TASK DETAILS: Only the lines from the one that contains "ZNF594, ZNF641, ZNF697, ZNF738, ZNF783, ZNF827, ZNF860, ZWINT" to the end of the material below are wanted, each duplicated exactly.

INPUT FOR THIS TASK:
###
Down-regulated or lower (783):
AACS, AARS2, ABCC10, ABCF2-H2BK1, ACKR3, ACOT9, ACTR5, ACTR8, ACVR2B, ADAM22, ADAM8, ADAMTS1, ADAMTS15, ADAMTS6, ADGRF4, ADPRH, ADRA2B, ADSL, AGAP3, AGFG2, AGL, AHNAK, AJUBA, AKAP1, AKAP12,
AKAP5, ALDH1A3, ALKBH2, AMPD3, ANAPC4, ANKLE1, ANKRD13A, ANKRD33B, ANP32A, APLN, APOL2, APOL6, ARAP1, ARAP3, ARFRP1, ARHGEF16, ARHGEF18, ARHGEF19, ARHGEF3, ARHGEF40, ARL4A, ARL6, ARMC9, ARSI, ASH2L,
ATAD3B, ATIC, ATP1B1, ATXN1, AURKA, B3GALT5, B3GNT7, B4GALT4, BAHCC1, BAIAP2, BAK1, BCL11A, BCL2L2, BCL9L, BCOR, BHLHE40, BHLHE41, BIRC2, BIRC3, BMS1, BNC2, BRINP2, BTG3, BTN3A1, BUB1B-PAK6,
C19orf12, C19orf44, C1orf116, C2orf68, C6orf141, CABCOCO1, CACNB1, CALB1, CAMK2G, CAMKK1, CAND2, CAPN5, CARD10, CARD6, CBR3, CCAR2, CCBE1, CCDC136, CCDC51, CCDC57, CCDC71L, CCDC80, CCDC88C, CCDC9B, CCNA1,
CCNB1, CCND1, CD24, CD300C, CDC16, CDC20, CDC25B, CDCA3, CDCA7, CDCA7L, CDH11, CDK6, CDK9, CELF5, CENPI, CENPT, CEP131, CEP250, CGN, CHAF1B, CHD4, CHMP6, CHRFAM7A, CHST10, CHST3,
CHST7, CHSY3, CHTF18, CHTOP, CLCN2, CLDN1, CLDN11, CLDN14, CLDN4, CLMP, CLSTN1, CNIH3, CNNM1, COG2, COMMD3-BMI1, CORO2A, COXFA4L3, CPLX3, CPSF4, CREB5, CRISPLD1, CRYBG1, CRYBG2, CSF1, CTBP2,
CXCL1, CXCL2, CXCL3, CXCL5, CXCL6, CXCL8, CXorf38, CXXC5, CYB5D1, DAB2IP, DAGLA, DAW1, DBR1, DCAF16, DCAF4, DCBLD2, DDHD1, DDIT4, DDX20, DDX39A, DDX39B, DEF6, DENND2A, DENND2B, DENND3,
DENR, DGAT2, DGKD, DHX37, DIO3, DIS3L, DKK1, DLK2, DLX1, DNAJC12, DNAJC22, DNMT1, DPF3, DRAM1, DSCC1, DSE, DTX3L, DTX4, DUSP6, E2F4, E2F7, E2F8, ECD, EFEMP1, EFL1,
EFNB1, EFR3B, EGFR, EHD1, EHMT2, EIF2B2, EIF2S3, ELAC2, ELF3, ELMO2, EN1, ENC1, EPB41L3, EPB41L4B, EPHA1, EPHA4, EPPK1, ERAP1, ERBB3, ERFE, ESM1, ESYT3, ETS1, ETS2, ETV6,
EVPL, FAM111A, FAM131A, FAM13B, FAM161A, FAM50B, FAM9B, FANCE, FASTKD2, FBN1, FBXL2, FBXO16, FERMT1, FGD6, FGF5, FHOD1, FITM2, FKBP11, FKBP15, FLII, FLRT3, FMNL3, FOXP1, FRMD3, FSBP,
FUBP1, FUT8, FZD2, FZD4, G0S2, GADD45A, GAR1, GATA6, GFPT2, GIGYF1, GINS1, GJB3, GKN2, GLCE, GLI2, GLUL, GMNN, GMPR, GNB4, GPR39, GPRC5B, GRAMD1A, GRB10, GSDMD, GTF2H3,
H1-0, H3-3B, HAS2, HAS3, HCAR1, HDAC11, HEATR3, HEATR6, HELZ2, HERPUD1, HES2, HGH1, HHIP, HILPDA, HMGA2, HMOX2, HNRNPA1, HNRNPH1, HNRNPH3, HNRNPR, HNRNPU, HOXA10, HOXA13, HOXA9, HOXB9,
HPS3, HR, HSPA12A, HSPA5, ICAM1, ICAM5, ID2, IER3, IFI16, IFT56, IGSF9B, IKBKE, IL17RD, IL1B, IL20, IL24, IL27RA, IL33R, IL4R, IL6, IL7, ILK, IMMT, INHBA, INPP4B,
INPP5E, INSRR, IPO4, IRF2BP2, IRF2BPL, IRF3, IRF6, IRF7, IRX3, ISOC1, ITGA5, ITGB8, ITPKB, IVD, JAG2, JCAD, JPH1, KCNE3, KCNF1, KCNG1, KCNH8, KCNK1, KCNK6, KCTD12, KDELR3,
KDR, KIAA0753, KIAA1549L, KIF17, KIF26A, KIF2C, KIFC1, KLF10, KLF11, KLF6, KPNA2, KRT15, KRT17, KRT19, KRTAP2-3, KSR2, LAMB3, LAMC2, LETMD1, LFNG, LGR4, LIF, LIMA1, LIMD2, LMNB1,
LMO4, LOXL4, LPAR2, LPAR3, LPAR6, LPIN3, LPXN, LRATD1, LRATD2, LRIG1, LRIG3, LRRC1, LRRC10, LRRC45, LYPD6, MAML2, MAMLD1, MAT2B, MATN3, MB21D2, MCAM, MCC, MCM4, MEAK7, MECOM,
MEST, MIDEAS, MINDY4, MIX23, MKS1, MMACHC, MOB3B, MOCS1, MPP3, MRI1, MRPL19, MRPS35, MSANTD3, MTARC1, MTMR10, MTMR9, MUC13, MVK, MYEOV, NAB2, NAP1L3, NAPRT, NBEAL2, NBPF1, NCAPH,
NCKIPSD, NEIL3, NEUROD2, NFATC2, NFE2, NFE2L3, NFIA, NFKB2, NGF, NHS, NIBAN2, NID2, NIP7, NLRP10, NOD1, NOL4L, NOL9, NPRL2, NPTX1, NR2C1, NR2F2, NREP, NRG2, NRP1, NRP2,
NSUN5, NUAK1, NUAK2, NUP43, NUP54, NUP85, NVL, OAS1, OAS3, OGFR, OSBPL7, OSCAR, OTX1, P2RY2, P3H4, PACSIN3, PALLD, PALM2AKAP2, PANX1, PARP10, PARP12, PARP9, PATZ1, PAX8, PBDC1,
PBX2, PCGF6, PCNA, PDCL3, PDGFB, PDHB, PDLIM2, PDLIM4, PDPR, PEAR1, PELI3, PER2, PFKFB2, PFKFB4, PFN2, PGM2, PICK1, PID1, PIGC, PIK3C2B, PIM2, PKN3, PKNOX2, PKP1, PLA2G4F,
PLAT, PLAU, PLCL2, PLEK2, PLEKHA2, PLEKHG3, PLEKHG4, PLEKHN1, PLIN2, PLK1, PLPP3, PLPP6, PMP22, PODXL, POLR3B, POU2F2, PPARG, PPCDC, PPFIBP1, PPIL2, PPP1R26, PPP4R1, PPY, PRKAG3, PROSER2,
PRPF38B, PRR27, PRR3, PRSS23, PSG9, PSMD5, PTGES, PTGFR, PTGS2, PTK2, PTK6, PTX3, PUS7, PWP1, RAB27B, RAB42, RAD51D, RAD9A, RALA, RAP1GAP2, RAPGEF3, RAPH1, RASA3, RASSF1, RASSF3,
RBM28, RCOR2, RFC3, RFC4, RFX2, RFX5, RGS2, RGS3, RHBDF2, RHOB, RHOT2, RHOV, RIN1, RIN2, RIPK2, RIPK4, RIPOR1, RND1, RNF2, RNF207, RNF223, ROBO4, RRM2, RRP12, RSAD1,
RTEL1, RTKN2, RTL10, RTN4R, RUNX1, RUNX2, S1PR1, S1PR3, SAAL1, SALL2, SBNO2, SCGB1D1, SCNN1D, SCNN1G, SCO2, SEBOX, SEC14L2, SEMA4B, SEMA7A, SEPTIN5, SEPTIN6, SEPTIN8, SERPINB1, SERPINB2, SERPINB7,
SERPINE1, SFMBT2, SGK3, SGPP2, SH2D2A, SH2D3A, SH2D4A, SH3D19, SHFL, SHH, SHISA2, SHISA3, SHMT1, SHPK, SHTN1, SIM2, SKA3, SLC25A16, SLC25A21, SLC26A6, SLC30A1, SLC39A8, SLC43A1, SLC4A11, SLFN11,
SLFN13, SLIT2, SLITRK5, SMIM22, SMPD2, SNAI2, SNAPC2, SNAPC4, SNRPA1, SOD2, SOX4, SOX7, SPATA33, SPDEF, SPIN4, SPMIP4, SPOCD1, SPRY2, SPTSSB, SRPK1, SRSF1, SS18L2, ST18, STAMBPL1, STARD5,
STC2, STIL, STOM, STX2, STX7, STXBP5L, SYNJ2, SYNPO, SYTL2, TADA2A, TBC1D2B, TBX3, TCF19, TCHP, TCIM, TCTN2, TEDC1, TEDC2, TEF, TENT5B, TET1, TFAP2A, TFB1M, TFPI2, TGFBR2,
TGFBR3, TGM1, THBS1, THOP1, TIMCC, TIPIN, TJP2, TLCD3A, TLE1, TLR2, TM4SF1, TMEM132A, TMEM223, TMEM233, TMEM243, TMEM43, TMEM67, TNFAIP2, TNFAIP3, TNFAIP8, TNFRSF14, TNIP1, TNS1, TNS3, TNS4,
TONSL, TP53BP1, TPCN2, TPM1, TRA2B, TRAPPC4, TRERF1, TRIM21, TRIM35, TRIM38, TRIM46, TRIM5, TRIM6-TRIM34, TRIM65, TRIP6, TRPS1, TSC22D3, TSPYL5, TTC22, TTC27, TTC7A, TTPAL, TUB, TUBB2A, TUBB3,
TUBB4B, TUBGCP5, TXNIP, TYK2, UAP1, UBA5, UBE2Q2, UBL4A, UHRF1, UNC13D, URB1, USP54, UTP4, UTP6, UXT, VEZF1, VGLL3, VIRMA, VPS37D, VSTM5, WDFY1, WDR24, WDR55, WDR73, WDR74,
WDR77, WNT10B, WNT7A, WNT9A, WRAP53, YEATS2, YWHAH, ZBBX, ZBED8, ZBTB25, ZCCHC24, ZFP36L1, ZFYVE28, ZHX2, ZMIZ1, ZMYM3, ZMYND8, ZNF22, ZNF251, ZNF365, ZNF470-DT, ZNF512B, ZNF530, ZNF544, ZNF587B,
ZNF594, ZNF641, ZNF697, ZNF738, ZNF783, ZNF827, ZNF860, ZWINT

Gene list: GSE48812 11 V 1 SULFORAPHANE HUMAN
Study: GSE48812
###
RESULT OF THE EXERCISE:
ZNF594, ZNF641, ZNF697, ZNF738, ZNF783, ZNF827, ZNF860, ZWINT

Gene list: GSE48812 11 V 1 SULFORAPHANE HUMAN
Study: GSE48812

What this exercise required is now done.